The market trend has begun to change recently, and the Meme trend has emerged as a new force, boosting the extreme prosperity of transactions on the Solana and Base chains. Just like PEPE, which has firmly established its position as the leader of the new Memecoin, it has set a new historical high. In fact, in today's market environment, in addition to short-term speculation, the general public's call for fairness represented by Meme has gradually become a trend, and funds are voting with their feet.

Corresponding to this are the VCs with extremely high FDV and falling trends after a series of listings on the head platforms recently. Typical representatives include AEVO, REZ and even BN Megadrop's first project BounceBit's Token BB, etc. Since their listing, they have ended with negative lines almost every day, and all users who entered the market have been deeply trapped.

In contrast, discussions and doubts about Memecoin and VC will inevitably become the mainstream of the community again. Meme at least has user flow to bring in continuous incremental funds and attention, while new projects with valuations of billions of dollars are all outdated concept products that are wrapped in grand narratives or old gameplays, and will inevitably be disliked by the community. This also sounded the alarm for VCs and project owners who are accustomed to path dependence.

02Where will ordinary players go?

"What we love is not "Fang Hua", but the era full of opportunities."

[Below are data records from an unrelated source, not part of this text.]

Targets supported by PAR-CLIP (661):
AARS1, ABHD10, ABHD17C, ABI2, ABT1, ACACA, ACIN1, ACOT9, ACVR2B, ADAM9, ADRA2B, AFDN, AGGF1, AGO1, AHCY, AHNAK, AHSA1, AKAP8L, AKT1, ALG11, ALKBH5, ALYREF, AMBRA1, AMMECR1L, AMOTL2,
ANAPC1, ANAPC2, ANAPC7, ANKRD17, ANO1, ANP32A, ANP32B, AP2A1, AP2S1, APEX2, ARAF, ARAP1, ARCN1, ARGLU1, ARHGAP29, ARHGAP39, ARID1A, ARIH1, ARIH2, ARK2N, ARL6IP1, ARRDC2, ASB6, ATAD2, ATF4,
ATF6, ATG12, ATP1A3, ATP5F1B, ATP5MC3, ATXN1L, ATXN7-1, B4GALNT4, B4GALT1, B4GALT3, BABAM1, BAG3, BAHCC1, BAP1, BAZ1B, BAZ2A, BCL2L1, BCL7B, BCL9L, BCLAF1, BCORL1, BDH1, BHLHE41, BIN1, BLOC1S6,
BLTP3A, BRD1, BRPF1, BSG, C11orf58, C1QBP, C6orf136, CALM2, CALM3, CALR, CALU, CASP3, CASZ1, CBX4, CCAR2, CCDC12, CCDC124, CCDC186, CCDC85C, CCDC9, CCND1, CCT3, CCT8, CDC34, CDC42EP1,
CDC5L, CDC73, CDCA5, CDH1, CDK5RAP2, CENPF, CENPO, CEP55, CEP85L, CFL1, CGRRF1, CHAF1A, CHD6, CIC, CKB, CLINT1, CLIP2, CLP1, CLSPN, CLTA, CNOT1, CNOT6, COA7, COL18A1, COPS5,
CPLX1, CPOX, CRAMP1, CSNK1G1, CTNNA1, CUTA, CUX1, DAB2IP, DAG1, DAZAP2, DCBLD2, DCP1A, DCP2, DDX23, DDX41, DDX47, DEF8, DHCR24, DHX16, DHX34, DLG5, DMAP1, DNAJB5, DOC2B, DOCK6,
DOK1, DPH5, DPYSL5, DRAP1, DST, DUSP3, DYRK2, E2F3, EDC4, EDF1, EEF1D, EEF1G, EEF2, EFCAB14, EFNA3, EFNB1, EGFR, EIF1, EIF2AK2, EIF2B5, EIF3A, EIF3B, EIF3M, EIF4A2, EIF4A3,
EIF4G1, ELOA, ENO1, ENSG00000198211, ENSG00000250644, ENSG00000267748, EPHA2, ERC1, ERCC3, ERF, ESF1, ESPL1, ETF1, EWSR1, EZR, FADD, FAF1, FASTKD4, FBRS, FBXL16, FBXW7, FEM1B, FGF18, FHIP1B, FHIP2A,
FKBP4, FLNC, FNBP4, FOS, FOXK2, FUBP1, GAD1, GCC1, GCOM1, GDF15, GFUS, GIGYF1, GINS1, GNAI3, GNAS, GNB1, GNL2, GOLGA2, GORAB, GOSR2, GPAT4, GPCPD1, GPS1, GRPEL1, GSE1,
GSK3A, GTF2E1, GTF3C5, H1-10, H1-2, H2BC14, HAPSTR1, HAT1, HDAC6, HEATR1, HGS, HLA-B, HMG20B, HMGA1, HNRNPA2B1, HNRNPD, HNRNPK, HNRNPM, HP1BP3, HS6ST2, HSP90AB1, HSP90B1, HSPA1B, HSPA5, HSPA8,
HSPB1, HUWE1, IDH3B, IER3, IFT54, IGF2, IGF2BP2, IGF2R, IL17RE, IMP4, INPP5F, IPO13, IRF2BPL, IRS1, IRS2, ITGA3, ITPRID2, IVNS1ABP, JARID2, JMJD6, KAT2A, KDM2A, KDM3B, KHSRP, KIAA1671,
KIF1C, KIF23, KLC1, KLC2, KLHDC3, KMT2B, KPNA2, KPNA3, KPNA6, KXD1, LARP1, LARS2, LASP1, LATS2, LCOR, LENG8, LMNA, LMNB2, LOC112694756, LOXL3, LRSAM1, LSR, LTBP3, MAFK, MAML3,
MAP1S, MAP2K1, MAP2K7, MAP3K11, MAP3K9, MAP7D1, MAPK8IP3, MAPKAP1, MAPKAPK2, MAPRE2, MAST1, MAST2, MATR3, MAX, MAZ, MBD3, MCM3, MCM7, MECP2, MED13L, MEGF8, MFAP1, MFHAS1, MFSD1, MGAT4B,
MIDEAS, MKI67, MLEC, MLLT6, MLX, MMS19, MPRIP, MRFAP1, MRPL10, MRPL11, MRPL53, MRPS18B, MRPS30, MRPS35, MSANTD4, MSL1, MT-ND1, MTA1, MTDH, MTERF3, MTERF4, MTF1, MTHFD2, MVD, MXI1,
MYC, MYCBP2, MYL6, MYO18A, MYO1C, MYO9A, MYO9B, NBL1, NBN, NCLN, NCOR2, NDFIP1, NECAB3, NELFCD, NFE2L1, NIPBL, NKD1, NKIRAS2, NLGN2, NLN, NOAZFP, NOB1, NOCT, NONO, NOP14,
NOTCH3, NR1D1, NUCLEOLIN, NUDT12, NUDT3, NUFIP2, NUP107, NUSAP1, NXPE3, NYAP1, ONECUT2, OSBPL6, OSBPL7, OSBPL8, OTUD7B, P4HB, PACSIN2, PAFAH1B2, PAK6, PARD6B, PARP2, PCDH1, PCGF3, PCNX1, PCYT1A,
PCYT2, PDCD10, PDCD5, PDE4B, PDE8A, PDIA4, PDP1, PDZD8, PER1, PES1, PEX14, PFN2, PGAM5, PGM2, PIEZO1, PIK3R2, PITPNA, PKD1, PKM, PKN1, PLAGL2, PLCB3, PLEKHA1, PLEKHH3, PLEKHJ1,
PLK1, PLXNA1, PLXNB2, PLXND1, POLA1, POLE, POLE4, POLR2A, POLR2D, PPL, PPP1R13L, PPP1R15A, PPP1R37, PPP2R1A, PPP2R5D, PPP4R1, PRKCE, PRMT1, PRNP, PROCR, PROSER2, PRR12, PRR5-ARHGAP8, PRRC2A, PRUNE1,
PSMA5, PSMC5, PSMD1, PSMD13, PSMD2, PSMD7, PSME1, PSME3IP1, PSMF1, PUM1, PWWP2A, PYCR1, PYGL, RAB10, RAB14, RABGAP1, RAD21, RANGAP1, RBBP7, RBM10, RBM15B, RBM26, RBM33, RBM39, RBSN,
RCL1, REPIN1, REV1, REXO4, RFLNB, RGP1, RIF1, RIOK3, RNF113A, RNF34, RNF40, RPL28, RPL8, RPN1, RPS11, RPS4X, RPS6KA4, RRBP1, RREB1, RRM1, RTCB, RTF2, RUVBL2, RXRB, SACK1H,
SAE1, SAMD1, SAMD4A, SART3, SBF1, SCD, SCRIB, SEC61A1, SEL1L3, SEMA6A, SEPTIN11, SET, SETD1B, SF1, SF3B2, SFPQ, SFSWAP, SGPL1, SGSH, SH2B1, SH2D3A, SHANK3, SHCBP1, SIGIRR, SLBP,
SLC35E1, SLC38A2, SLC4A2, SLC7A5, SMAD5, SMARCA4, SMARCB1, SMARCC1, SMC1A, SMC3, SMG1, SNAP29, SNPH, SOCS7, SON, SPAG5, SPATS2L, SPECC1L, SPIN4, SPINT1, SPMAP1, SPPL3, SPRY4, SPTLC1, SREBF2,
SRPRB, SRRM2, SRSF11, SRSF4, SSH1, SSR1, SSRP1, STK11, STRN4, SULF2, SUPT5H, SUPT6H, TAF1C, TAF4, TALDO1, TANC2, TBCB, TCERG1, TCF3, TCF7L2, TEAD1, TERF2, TET3, TEX2, TGFB1,
THOC2, TICRR, TIPE1, TLE4, TMCO1, TMEM164, TMEM67, TMEM94, TMF1, TNIP1, TNK2, TNKS2, TNRC18, TOM1L1, TPM2, TPR, TRABD, TRAIP, TRAK1, TRIM41, TRMT10A, TRPC6, TSHZ1, TSR1, TTF1,
TUBA1C, TUBA4A, TUBGCP3, TXN2, TXNDC12, UBE2R2, UBE2V2, UBN1, UBR3, UMPS, UNC119B, UPF2, URB2, USP5, VARS1, VAT1, VBP1, VEZT, VPS11, VPS28, VPS37B, VPS45, VSNL1, WASHC5, WDR24,
WDR33, WDR45B, WDTC1, WNT16, WWC2, XPC, XPO1, YAP1, YBX3, YOD1, YWHAG, YWHAQ, ZBTB4, ZBTB40, ZBTB7B, ZC3H4, ZCCHC24, ZDHHC8, ZFHX4, ZFP91, ZHX2, ZKSCAN1, ZNF263, ZNF282, ZNF319,
ZNF503, ZNF562, ZNF598, ZNF618, ZNF622, ZNF746, ZNF768, ZNF778, ZNF830, ZSCAN20, ZW10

I believe that many friends in the crypto industry have thought about this: if we had the opportunity to go back to 10 years ago, how would we participate in this wave of the times?

Hoard BTC? Become a miner? Found another Bitmain? Or become an early employee of BN? The best options seem to be countless. The past ten years of the crypto world were truly a golden age that broke through the limits of imagination and gave birth to waves of industry legends and bigwigs.

No matter what, the question of whether to make money or not is an eternal topic in the Web3 world and the lifeline of Web3 development.

When trading platforms, market makers, VCs, project owners, and KOLs all start to make money, but most ordinary users continue to lose money, it means that the deep-seated structural problems of the entire market have become distorted to a certain extent and are destined not to last long.

Again, behind every "fancy way of losing money", there may be a group of users who stop using Web3 products, stay away from VC Tokens, and choose to embrace Memecoins that are more fair and grassroots. This in itself is a form of resistance by funds voting with their feet.

Before some Web3 ecological applications truly run through the value closed loop, ordinary users will have "nowhere to go". Of course, this may be the "twists and turns" that are necessary for the development of Web3, and the crypto industry is still moving forward by trial and error.